Brief: Look through the data below for the line with "Organism: Burkholderia gladioli" and the line with "- AMP [extracellular", then output those two and all lines in between, exactly as written.
------------------------------------------------
Burkholderia.gladioli_3_model (LanCong07/maize): Transport
Organism: Burkholderia gladioli
39 reactions.
The model file names no subsystems; reactions are grouped by the subsystem or pathway that their identifiers have in BiGG, VMH, KEGG or MetaCyc.

- N-Acetyl-D-mannosamine [extracellular space] + H+ [extracellular space] → N-Acetyl-D-mannosamine [cytosol] + H+ [cytosol]. N acetyl D mannosamine proton symport, no gene assigned.
- Acetate [cytosol] + H+ [extracellular space] → Acetate [extracellular space] + H+ [cytosol]. Acetate reversible transport via proton symport, no gene assigned.
- AMP [extracellular space] + H+ [extracellular space] → AMP [cytosol] + H+ [cytosol]. AMP transport inout via proton symport, no gene assigned.
- L-Asparagine [extracellular space] + H+ [extracellular space] → L-Asparagine [cytosol] + H+ [cytosol]. L asparagine reversible transport via proton symport, no gene assigned.
- L-Aspartate [extracellular space] + H+ [extracellular space] → L-Aspartate [cytosol] + H+ [cytosol]. L aspartate reversible transport via proton symport, no gene assigned.
- CMP [extracellular space] + H+ [extracellular space] → CMP [cytosol] + H+ [cytosol]. CMP transport inout via proton symport, no gene assigned.
- ATP [cytosol] + L-Cysteine [extracellular space] + H2O [cytosol] → ADP [cytosol] + L-Cysteine [cytosol] + H+ [cytosol] + Phosphate [cytosol]. L-cysteine transport via ABC system (EC 3.6.3.21), no gene assigned.
- ATP [cytosol] + Copper [extracellular space] + H2O [cytosol] → ADP [cytosol] + Copper [cytosol] + H+ [cytosol] + Phosphate [cytosol]. Copper transport via ABC system (EC 3.6.3.4), no gene assigned.
- DTMP [extracellular space] + H+ [extracellular space] → DTMP [cytosol] + H+ [cytosol]. DTMP transport inout via proton symport, no gene assigned.
- Ethanolamine [extracellular space] + H+ [extracellular space] → Ethanolamine [cytosol] + H+ [cytosol]. Ethanolamine transport inout via proton symport, no gene assigned.
- ATP [cytosol] + Iron (Fe3+) [extracellular space] + H2O [cytosol] → ADP [cytosol] + Iron (Fe3+) [cytosol] + H+ [cytosol] + Phosphate [cytosol]. Iron (III) transport via ABC system (EC 3.6.3.30), no gene assigned.
- Folate [extracellular space] + H+ [extracellular space] → Folate [cytosol] + H+ [cytosol]. Folate transport via proton simport, no gene assigned.
- D Galactarate [extracellular space] + H+ [extracellular space] → D Galactarate [cytosol] + H+ [cytosol]. Galactarate transport in via proton symport, no gene assigned.
- Glycine betaine [extracellular space] + H+ [extracellular space] → Glycine betaine [cytosol] + H+ [cytosol]. Glycine betaine transport via proton symport, reversible, no gene assigned.
- ATP [cytosol] + Glycine-glycine-glutamine tripeptide [extracellular space] + H2O [cytosol] → ADP [cytosol] + Glycine-glycine-glutamine tripeptide [cytosol] + H+ [cytosol] + Phosphate [cytosol]. Tripeptide transport, no gene assigned.
- GMP [extracellular space] + H+ [extracellular space] → GMP [cytosol] + H+ [cytosol]. GMP transport inout via proton symport, no gene assigned.
- ATP [cytosol] + H2O [cytosol] + Bicarbonate [extracellular space] → ADP [cytosol] + H+ [cytosol] + Bicarbonate [cytosol] + Phosphate [cytosol]. Bicarbonate transport via ABC, no gene assigned.
- H+ [extracellular space] + L-Isoleucine [extracellular space] → H+ [cytosol] + L-Isoleucine [cytosol]. L isoleucine reversible transport via proton symport, no gene assigned.
- H+ [extracellular space] + L-Leucine [extracellular space] → H+ [cytosol] + L-Leucine [cytosol]. L leucine reversible transport via proton symport, no gene assigned.
- ATP [cytosol] + H2O [cytosol] + Lysine-glutamine-glycine tripeptide [extracellular space] → ADP [cytosol] + H+ [cytosol] + Lysine-glutamine-glycine tripeptide [cytosol] + Phosphate [cytosol]. Tripeptide transport, no gene assigned.
- 2 H+ [extracellular space] + L-Lactate [cytosol] + L-Malate [extracellular space] + Sodium [cytosol] → 2 H+ [cytosol] + L-Lactate [extracellular space] + L-Malate [cytosol] + Sodium [extracellular space]. Malate HNa lactate antiporter, no gene assigned.
- L-Malate [extracellular space] + Sodium [extracellular space] → L-Malate [cytosol] + Sodium [cytosol]. Namalate symporter, no gene assigned.
- ATP [cytosol] + H2O [cytosol] + Manganese [extracellular space] → ADP [cytosol] + H+ [cytosol] + Manganese [cytosol] + Phosphate [cytosol]. Manganese transport via ABC system (EC 3.6.3.35), no gene assigned.
- H+ [extracellular space] + Nitrite [cytosol] → H+ [cytosol] + Nitrite [extracellular space]. Nitrite transport out via proton antiport, no gene assigned.
- H+ [extracellular space] + Nitrate [extracellular space] → H+ [cytosol] + Nitrate [cytosol]. Nitrate transport in via proton symport, no gene assigned.
- H+ [extracellular space] + Octadecanoate (n-C18:0) [extracellular space] → H+ [cytosol] + Octadecanoate (n-C18:0) [cytosol]. Octadecanoate transport via proton symport, no gene assigned.
- H+ [extracellular space] + L-Phenylalanine [extracellular space] → H+ [cytosol] + L-Phenylalanine [cytosol]. L phenylalanine reversible transport via proton symport, no gene assigned.
- H+ [extracellular space] + Diphosphate [extracellular space] → H+ [cytosol] + Diphosphate [cytosol]. Diphosphate transporter,, no gene assigned.
- H+ [extracellular space] + Riboflavin C17H20N4O6 [extracellular space] → H+ [cytosol] + Riboflavin C17H20N4O6 [cytosol]. Riboflavin transport in via proton symport, no gene assigned.
- H+ [extracellular space] + L-Serine [extracellular space] → H+ [cytosol] + L-Serine [cytosol]. L serine reversible transport via proton symport, no gene assigned.
- H+ [extracellular space] + L-Threonine [extracellular space] → H+ [cytosol] + L-Threonine [cytosol]. L threonine reversible transport via proton symport, no gene assigned.
- H+ [extracellular space] + L-Tyrosine [extracellular space] → H+ [cytosol] + L-Tyrosine [cytosol]. L tyrosine reversible transport via proton symport, no gene assigned.
- H+ [extracellular space] + UMP [extracellular space] → H+ [cytosol] + UMP [cytosol]. UMP transport in via proton symport, no gene assigned.
- H+ [extracellular space] + L-Valine [extracellular space] → H+ [cytosol] + L-Valine [cytosol]. L valine reversible transport via proton symport, no gene assigned.
Boundary reactions, extracellular space, both ways: Coenzyme A; Chloride.
Boundary reactions, cytosol, both ways: Co2+; Magnesium.
Boundary reactions, extracellular space, leaves the system: Octacosanoyl-CoA.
------------------------------------------------
Answer to this exercise:
Organism: Burkholderia gladioli
39 reactions.
The model file names no subsystems; reactions are grouped by the subsystem or pathway that their identifiers have in BiGG, VMH, KEGG or MetaCyc.

- N-Acetyl-D-mannosamine [extracellular space] + H+ [extracellular space] → N-Acetyl-D-mannosamine [cytosol] + H+ [cytosol]. N acetyl D mannosamine proton symport, no gene assigned.
- Acetate [cytosol] + H+ [extracellular space] → Acetate [extracellular space] + H+ [cytosol]. Acetate reversible transport via proton symport, no gene assigned.
- AMP [extracellular space] + H+ [extracellular space] → AMP [cytosol] + H+ [cytosol]. AMP transport inout via proton symport, no gene assigned.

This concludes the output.